A new measurement framework for AI search visibility
Three layers, three instruments. The framework that lets CMOs separate whether they appear in AI answers, whether they are built to, and whether it moves revenue.
Key takeaways
- Aleyda Solis proposes three measurement layers: AI presence, AI readiness, and AI business impact.
- Most enterprise dashboards conflate the three, which is why click-loss narratives dominate budget conversations.
- Readiness, not content volume, is where most B2B brands have their real AI visibility gap.
- Self-reported attribution (sales calls, surveys, deal-source fields) is now a primary input, not a supplement.
- Whoever defines the AI search dashboard defines what gets funded next year.
What happened
Per Aleyda Solis, the standard SEO measurement stack (rankings, clicks, sessions) no longer captures what matters in an AI search environment, and most teams are bending old dashboards to fit a new reality rather than building for it.

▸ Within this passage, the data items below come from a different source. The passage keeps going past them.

128. isoheptadecanoyl-phosphatidate cytidylyltransferase, EC 2.7.7.41
   CTP + proton + 1,2-diisoheptadecanoyl-sn-glycerol 3-phosphate (15-methyl-hexadecanoyl, iso-C17) -> CDP-1,2-diisoheptadecanoylglycerol (15-methyl-hexadecanoyl, iso-C17) + Diphosphate  (cytosol)
   Genes: BE32_RS16485 or WP_000922446.1 or WP_000890958.1 or BE32_RS24400
   MetaNetX MNXR80501

129. isoheptadecanoyl-CDPdiacylglycerolsn-glycerol-3-phosphate 3-phosphatidyltransferase, EC 2.7.8.5
   CDP-1,2-diisoheptadecanoylglycerol (15-methyl-hexadecanoyl, iso-C17) + Glycerol 3-phosphate -> CMP + proton + Phosphatidylglycerophosphate (15-methyl-hexadecanoyl, iso-C17)  (cytosol)
   Genes: BE32_RS13285 or BE32_RS16490 or WP_001160187.1
   MetaNetX MNXR28716

130. isoheptadecanoyl-Phosphatidylglycerophosphate phosphohydrolase, EC 3.1.3.27
   Water + Phosphatidylglycerophosphate (15-methyl-hexadecanoyl, iso-C17) -> Phosphatidylglycerol (15-methyl-hexadecanoyl, iso-C17) + hydrogenphosphate  (cytosol)
   Genes: (BE32_RS22980 or WP_000154043.1) or (WP_001256538.1 or BE32_RS17040)
   MetaNetX MNXR28722

131. isoheptadecanoyl-CDPdiacylglycerol-serine O-phosphatidyltransferase, EC 2.7.8.8
   CDP-1,2-diisoheptadecanoylglycerol (15-methyl-hexadecanoyl, iso-C17) + L-serine -> CMP + proton + Phosphatidylserine (15-methyl-hexadecanoyl, iso-C17)  (cytosol)
   Genes: BE32_RS09775
   MetaNetX MNXR28683

132. isoheptadecanoyl-phosphatidylserine decarboxylase, EC 4.1.1.65
   proton + Phosphatidylserine (15-methyl-hexadecanoyl, iso-C17) -> Carbon dioxide + Phosphatidylethanolamine (15-methyl-hexadecanoyl, iso-C17)  (cytosol)
   Genes: BE32_RS01840
   MetaNetX MNXR28689

133. Glycerol-3-Phosphate Dehydrogenase (NAD), EC 1.1.1.94
   Glycerol 3-phosphate + Nicotinamide adenine dinucleotide <-> Dihydroxyacetone phosphate + proton + Nicotinamide adenine dinucleotide - reduced  (cytosol)
   Genes: BE32_RS04785 or BE32_RS04785
   MetaNetX MNXR2438

134. Alkaline Phosphatase, EC 3.1.3.1
   Dihydroxyacetone phosphate + Water -> glycerone + hydrogenphosphate  (cytosol)
   Genes: (BE32_RS23170 or WP_001301493.1) or (WP_000985542.1 or WP_000114286.1)
   MetaNetX MNXR662

135. Acyl-CoA:glycerone-phosphate O-acyltransferase
   Acyl coenzyme A + Dihydroxyacetone phosphate <-> 1-acylglycerone 3-phosphate(2-) + Coenzyme A + proton  (cytosol)
   Genes: BE32_RS02630 or WP_001122786.1

136. glycerol-3-phosphate dehydrogenase (NADP), EC 1.1.1.94
   Glycerol 3-phosphate + Nicotinamide adenine dinucleotide phosphate -> Dihydroxyacetone phosphate + proton + Nicotinamide adenine dinucleotide phosphate - reduced  (cytosol)
   Genes: BE32_RS04785 or BE32_RS04785
   Rhea 11099; KEGG R00844; MetaNetX MNXR99877

137. glycerol-3-phosphate dehydrogenase (ubiquinone-8), EC 1.1.99.5
   Glycerol 3-phosphate + Ubiquinone-8 -> Dihydroxyacetone phosphate + Ubiquinol-8  (cytosol)
   Genes: WP_000448121.1
   MetaNetX MNXR69074

138. glycerol-3-phosphate dehydrogenase (menaquinone-8), EC 1.1.99.5
   Glycerol 3-phosphate + Menaquinone 8 -> Dihydroxyacetone phosphate + Menaquinol 8  (cytosol)
   Genes: BE32_RS05875 or ((WP_000857257.1 or BE32_RS11430) and (WP_001209872.1 or BE32_RS11425))
   MetaNetX MNXR26706

139. glycerol-3-phosphate dehydrogenase (demethylmenaquinone-8), EC 1.1.99.5
   2-Demethylmenaquinone 8 + Glycerol 3-phosphate -> 2-Demethylmenaquinol 8 + Dihydroxyacetone phosphate  (cytosol)
   Genes: BE32_RS05875 or ((WP_001209872.1 or BE32_RS11425) and (WP_000857257.1 or BE32_RS11430))
   MetaNetX MNXR69075

140. glycerol 3 phosphate dehydrogenase FAD irreversible
   Flavin adenine dinucleotide oxidized + Glycerol 3-phosphate -> Dihydroxyacetone phosphate + Flavin adenine dinucleotide reduced  (cytosol)
   Genes: (BE32_RS11425 or WP_001209872.1) or BE32_RS05875 or (WP_000857257.1 or BE32_RS11430) or WP_000448121.1

141. Glycerol:NADP+ Oxidoreductase, EC 1.1.1.72
   Glycerol + Nicotinamide adenine dinucleotide phosphate <-> D-Glyceraldehyde + proton + Nicotinamide adenine dinucleotide phosphate - reduced  (cytosol)
   Genes: WP_001186359.1

142. Phosphatidylserine syntase (n-C14:0), EC 2.7.8.8
   CDP-1,2-ditetradecanoylglycerol + L-serine -> CMP + proton + phosphatidylserine (ditetradecanoyl, n-C14:0)  (cytosol)
   Genes: BE32_RS09775
   MetaNetX MNXR69813

143. Phosphatidylserine decarboxylase (n-C14:0), EC 4.1.1.65
   proton + phosphatidylserine (ditetradecanoyl, n-C14:0) -> Carbon dioxide + phosphatidylethanolamine (ditetradecanoyl, n-C14:0)  (cytosol)
   Genes: BE32_RS01840
   MetaNetX MNXR69802

144. N-Acyl-L-amino-acid amidohydrolase
   N-Acyl-L-amino acid + Water <-> R total + proton + L-2-Amino acid  (cytosol)
   Genes: WP_001277793.1

145. 2-Lysophosphatidylcholine acylhydrolase
   2 Water + Phosphatidylcholine <-> R total 2 position + R total + sn-Glycero-3-phosphocholine + 2 proton  (cytosol)
   Genes: WP_010917876.1

146. L-2-Lysophosphatidylethanolamine aldehydohydrolase
   2-Acyl-sn-glycero-3-phosphoethanolamine + Water <-> R total + sn-Glycero-3-phosphoethanolamine  (cytosol)
   Genes: WP_010917876.1

147. Glycerophosphodiester phosphodiesterase (Glycerophosphoethanolamine), EC 3.1.4.46
   sn-Glycero-3-phosphoethanolamine + Water -> Ethanolamine + Glycerol 3-phosphate + proton  (cytosol)
   Genes: (WP_000779084.1 or BE32_RS05755 or WP_000073575.1) or BE32_RS11440
   MetaNetX MNXR2803

148. Glycerophosphodiester Phosphodiesterase (Glycerophosphocholine), EC 3.1.4.2, 3.1.4.46
   sn-Glycero-3-phosphocholine + Water -> Choline + Glycerol 3-phosphate + proton  (cytosol)
   Genes: (WP_000779084.1 or WP_000073575.1 or BE32_RS05755) or BE32_RS11440
   Rhea 16064; KEGG R01030; MetaNetX MNXR100410

149. Choline dehydrogenase (NADP)
   Choline + Nicotinamide adenine dinucleotide phosphate <-> betaine aldehyde + proton + Nicotinamide adenine dinucleotide phosphate - reduced  (cytosol)
   Genes: BE32_RS04870 or BE32_RS15305 or BE32_RS16145 or BE32_RS01350 or BE32_RS23435

150. 6-carboxyhexanoate-CoA ligase, EC 6.2.1.14
   ATP + Coenzyme A + Pimelate -> AMP + Pimeloyl-CoA + Diphosphate  (cytosol)
   MetaNetX MNXR1141

151. diacylglycerol kinase (n-C12:0), EC 2.7.1.107
   1,2-Diacyl-sn-glycerol (didodecanoyl, n-C12:0) + ATP -> ADP + proton + 1,2-didodecanoyl-sn-glycerol 3-phosphate  (cytosol)
   Genes: BE32_RS19260 or BE32_RS02445 or WP_000002907.1 or WP_000024297.1
   MetaNetX MNXR94179

152. diacylglycerol kinase (n-C14:0), EC 2.7.1.107
   1,2-Diacyl-sn-glycerol (ditetradecanoyl, n-C14:0) + ATP -> ADP + proton + 1,2-ditetradecanoyl-sn-glycerol 3-phosphate  (cytosol)
   Genes: BE32_RS19260 or BE32_RS02445 or WP_000002907.1 or WP_000024297.1
   MetaNetX MNXR94180

153. diacylglycerol kinase (n-C14:1), EC 2.7.1.107
   1,2-Diacyl-sn-glycerol (ditetradec-7-enoyl, n-C14:1) + ATP -> ADP + proton + 1,2-ditetradec-7-enoyl-sn-glycerol 3-phosphate  (cytosol)
   Genes: WP_000024297.1 or BE32_RS19260 or BE32_RS02445 or WP_000002907.1
   MetaNetX MNXR94181

154. diacylglycerol kinase (n-C16:0), EC 2.7.1.107
   1,2-Diacyl-sn-glycerol (dihexadecanoyl, n-C16:0) + ATP -> ADP + proton + 1,2-dihexadecanoyl-sn-glycerol 3-phosphate  (cytosol)
   Genes: WP_000024297.1 or WP_000002907.1 or BE32_RS19260 or BE32_RS02445
   MetaNetX MNXR82117

155. diacylglycerol kinase (n-C16:1), EC 2.7.1.107
   1,2-Diacyl-sn-glycerol (dihexadec-9-enoyl, n-C16:1) + ATP -> ADP + proton + 1,2-dihexadec-9-enoyl-sn-glycerol 3-phosphate  (cytosol)
   Genes: WP_000002907.1 or BE32_RS02445 or BE32_RS19260 or WP_000024297.1
   MetaNetX MNXR94182

156. diacylglycerol kinase (n-C18:0), EC 2.7.1.107
   1,2-Diacyl-sn-glycerol (dioctadecanoyl, n-C18:0) + ATP -> ADP + proton + 1,2-dioctadecanoyl-sn-glycerol 3-phosphate  (cytosol)
   Genes: WP_000024297.1 or WP_000002907.1 or BE32_RS19260 or BE32_RS02445
   MetaNetX MNXR94183

157. diacylglycerol kinase (n-C18:1), EC 2.7.1.107
   1,2-Diacyl-sn-glycerol (dioctadec-11-enoyl, n-C18:1) + ATP -> ADP + proton + 1,2-dioctadec-11-enoyl-sn-glycerol 3-phosphate  (cytosol)
   Genes: WP_000024297.1 or BE32_RS19260 or BE32_RS02445 or WP_000002907.1
   MetaNetX MNXR94184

Her response: a three-layer framework that separates AI presence, AI readiness, and AI business impact into distinct measurement disciplines.

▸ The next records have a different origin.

3. Butyryl-[acyl-carrier protein]:malonyl-CoA C-acyltransferase(decarboxylating, oxoacyl- and enoyl-reducing), EC 1.3.1.9, 2.3.1.86
   H(+) + NADH(2-) + But-2-enoyl-[acyl-carrier protein] <=> Butyryl-[acp] + NAD(+)  (intracellular)
   Genes: fabI [LLO_0314] or LLO_RS05360 [LLO_1044] or fabL [LLO_0519]
   KEGG R04429

4. R07765, EC 1.3.1.93
   H(+) + NADH(2-) + (2E)-Octadecenoyl-[acp] <=> Octadecanoyl-[acyl-carrier protein] + NAD(+)  (intracellular)
   Genes: fabI [LLO_0314] or LLO_RS05360 [LLO_1044]
   KEGG R07765

5. Acyl-[acyl-carrier-protein],hydrogen-donor:oxygen oxidoreductase, EC 1.14.19.2
   Oleoyl-[acyl-carrier protein] + 2 H2O + an oxidized electron acceptor <=> Octadecanoyl-[acyl-carrier protein] + AH2 + dioxygen  (intracellular)
   Genes: LLO_RS02150 [LLO_0417] or LLO_RS10780 [LLO_2117] or LLO_RS11645 [LLO_2291]
   KEGG R03370

6. Hexadecanoyl-[acyl-carrier protein]:malonyl-CoA C-acyltransferase(decarboxylating, oxoacyl- and enoyl-reducing), EC 1.3.1.9, 2.3.1.86
   H(+) + NADH(2-) + trans-Hexadec-2-enoyl-[acp] <=> NAD(+) + palmitoyl-[acyl-carrier protein]  (intracellular)
   Genes: fabI [LLO_0314] or LLO_RS05360 [LLO_1044] or fabL [LLO_0519]
   KEGG R04969

7. Hexadecanoyl-[acyl-carrier protein:malonyl-CoA C-acyltransferase(decarboxylating, oxoacyl- and enoyl-reducing and thioester-hydrolysing), EC 1.3.1.10, 2.3.1.85
   H(+) + trans-Hexadec-2-enoyl-[acp] + NADPH <=> NADP(+) + palmitoyl-[acyl-carrier protein]  (intracellular)
   Genes: fabL [LLO_0519] or fabI [LLO_0314] or LLO_RS05360 [LLO_1044]
   KEGG R04970

8. R07762, EC 2.3.1.179, 2.3.1.199, 2.3.1.41
   CO(2) + 3-Oxostearoyl-[acp] + holo-[acyl-carrier protein] <=> carboxyacetyl-[acyl-carrier protein] + palmitoyl-[acyl-carrier protein]  (intracellular)
   Genes: LLO_RS02710 [LLO_0522] or fabF [LLO_1485] or LLO_RS02715 [LLO_0523]
   KEGG R07762

9. Acyl-[acyl-carrier-protein]:malonyl-[acyl-carrier-protein] C-acyltransferase (decarboxylating), EC 2.3.1.179, 2.3.1.180, 2.3.1.41, 2.3.1.85, 2.3.1.86
   acetyl-[acyl-carrier protein] + carboxyacetyl-[acyl-carrier protein] <=> acetoacetyl-[acyl-carrier protein] + CO(2) + holo-[acyl-carrier protein]  (intracellular)
   Genes: LLO_RS02825 [LLO_0544] or LLO_RS07585 [LLO_1481] or LLO_RS13195 [LLO_2604] or LLO_RS13220 [LLO_2609] or LLO_RS02715 [LLO_0523] or LLO_RS02710 [LLO_0522] or fabF [LLO_1485]
   KEGG R04355

10. acetyl-CoA:[acyl-carrier-protein] S-acetyltransferase, EC 2.3.1.179, 2.3.1.180, 2.3.1.38, 2.3.1.41, 2.3.1.85, 2.3.1.86
   CoA + acetyl-[acyl-carrier protein] <=> acetyl-CoA(4-) + holo-[acyl-carrier protein]  (intracellular)
   Genes: LLO_RS02825 [LLO_0544] or LLO_RS07585 [LLO_1481] or LLO_RS13195 [LLO_2604] or LLO_RS13220 [LLO_2609]
   KEGG R01624

11. Tetradecanoyl-[acyl-carrier protein]:malonyl-[acyl-carrier-protein] C-acyltransferase (decarboxylating), EC 2.3.1.179, 2.3.1.180, 2.3.1.41, 2.3.1.85, 2.3.1.86
   CO(2) + 3-oxopalmitoyl-[acyl-carrier protein] + holo-[acyl-carrier protein] <=> carboxyacetyl-[acyl-carrier protein] + myristoyl-[acyl-carrier protein]  (intracellular)
   Genes: LLO_RS02710 [LLO_0522] or fabF [LLO_1485] or LLO_RS02715 [LLO_0523]
   KEGG R04968

12. dodecanoyl-[acyl-carrier-protein]:malonyl-[acyl-carrier-protein] C-acyltransferase (decarboxylating), EC 2.3.1.179, 2.3.1.180, 2.3.1.41, 2.3.1.85, 2.3.1.86
   CO(2) + 3-Oxotetradecanoyl-[acp] + holo-[acyl-carrier protein] <=> carboxyacetyl-[acyl-carrier protein] + a dodecanoyl-[acp]  (intracellular)
   Genes: LLO_RS02710 [LLO_0522] or fabF [LLO_1485] or LLO_RS02715 [LLO_0523]
   KEGG R04726

13. Dodecanoyl-[acyl-carrier protein]: malonyl-CoA C-acyltransferase(decarboxylating, oxoacyl- and enoyl-reducing and thioester-hydrolysing), EC 1.3.1.10, 2.3.1.85
   H(+) + trans-Dodec-2-enoyl-[acp] + NADPH <=> NADP(+) + a dodecanoyl-[acp]  (intracellular)
   Genes: fabL [LLO_0519] or fabI [LLO_0314] or LLO_RS05360 [LLO_1044]
   KEGG R04725

14. Dodecanoyl-[acyl-carrier protein]:malonyl-CoA C-acyltransferase(decarboxylating, oxoacyl- and enoyl-reducing), EC 1.3.1.9, 2.3.1.86
   H(+) + NADH(2-) + trans-Dodec-2-enoyl-[acp] <=> a dodecanoyl-[acp] + NAD(+)  (intracellular)
   Genes: fabI [LLO_0314] or LLO_RS05360 [LLO_1044] or fabL [LLO_0519]
   KEGG R04724

15. Dodecanoyl-[acyl-carrier-protein] hydrolase, EC 3.1.2.14, 3.1.2.21
   H2O + a dodecanoyl-[acp] <=> H(+) + laurate + holo-[acyl-carrier protein]  (intracellular)
   KEGG R04014

16. Decanoyl-[acyl-carrier protein]:malonyl-[acyl-carrier-protein] C-acyltransferase (decarboxylating), EC 2.3.1.179, 2.3.1.180, 2.3.1.41, 2.3.1.85, 2.3.1.86
   CO(2) + 3-Oxododecanoyl-[acp] + holo-[acyl-carrier protein] <=> decanoyl-[acyl-carrier protein] + carboxyacetyl-[acyl-carrier protein]  (intracellular)
   Genes: LLO_RS02710 [LLO_0522] or fabF [LLO_1485] or LLO_RS02715 [LLO_0523]
   KEGG R04963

Solis argues that presence (whether your brand appears in AI answers), readiness (whether your content, site, and entity signals are structured to be retrieved and cited), and business impact (whether AI-driven referrals and assisted conversions actually move revenue) are three different questions that demand three different instruments. Conflating them produces the dashboards most marketing leaders are looking at right now: confident, busy, and wrong.
The framework matters less as a taxonomy and more as a diagnosis. Solis is naming what every senior marketer with an AI search line item has felt for the last twelve months: the existing reports answer the wrong question.
Why it matters for your brand
The first practical consequence is budget defense. CMOs at financial services groups, multilateral institutions, and industrial companies are being asked to justify spend on content, PR, and SEO against declining organic clicks. Without a presence layer (share of voice in ChatGPT, Perplexity, Google AI Overviews, Gemini, Copilot answers for a defined prompt set), the conversation collapses into a click-loss narrative. Solis's framework gives marketing leaders a way to say: clicks are down, presence is up, and here is the prompt set that proves it.
The readiness layer is where most B2B brands will find their actual gap. Readiness is not a single score. It is a stack: entity consolidation across Wikidata and Wikipedia, structured data coverage, crawlability for OAI-SearchBot and PerplexityBot, content formatted for extractive answers, and third-party corroboration on the sources LLMs trust. A development bank with strong domain authority but weak entity disambiguation will underperform a smaller think tank that has cleaned up its knowledge graph footprint. Readiness audits, not keyword audits, are the new diagnostic.
For financial services brands, the business impact layer is the hardest and the most important. AI-assisted journeys rarely produce a clean last-click attribution. A treasurer asking Copilot about counterparty risk frameworks, then visiting two vendor sites three days later, will show up in analytics as direct or branded organic. Solis's framework legitimises self-reported attribution (post-purchase surveys, sales call transcripts, deal-source fields) as a primary input rather than a soft supplement. Marketers who refuse to instrument this will keep losing budget arguments they should be winning.
For multilaterals and policy institutions, presence measurement is the urgent layer. UNDRR, CGAP, ISO, and IEEE compete for citation in AI answers about standards, risk, and development finance. If a journalist, civil servant, or program officer asks ChatGPT to summarise the state of disaster risk reduction financing and a competing institution's framing is cited, that is a brand event, not a marketing event. Without a presence dashboard, nobody at the institution knows it happened.
For industrial groups, the readiness layer is the lever. Holcim, Siemens, or Schneider compete on technical authority. LLMs cite technical authority when it is structured, machine-readable, and corroborated. Product documentation, sustainability disclosures, and engineering whitepapers that are PDF-locked or buried in JavaScript are invisible to the systems now mediating buyer research. Readiness work is mostly an information architecture project, not a content project.
The signal in context
Solis is formalising what a growing number of practitioners have been improvising. Profound, Peec, Athena, Scrunch, and Conductor's AI module all sell some version of presence tracking. Semrush and Ahrefs have shipped AI visibility features. None of them, on their own, give a CMO the full three-layer picture. The market is fragmenting into presence-monitoring tools, technical readiness auditors, and attribution platforms, and most enterprise marketing teams are buying one and pretending it covers the other two.
The strategic point for senior marketers is that measurement frameworks shape budget. Whoever defines the dashboard defines what gets funded. If your AI search reporting only shows presence (mentions in answers), you will overinvest in PR and underinvest in technical readiness. If it only shows readiness scores, you will ship schema markup nobody is searching for. Solis's contribution is insisting that all three layers report into the same review, and that is the version of the dashboard CMOs at large institutions should be asking their teams to build now.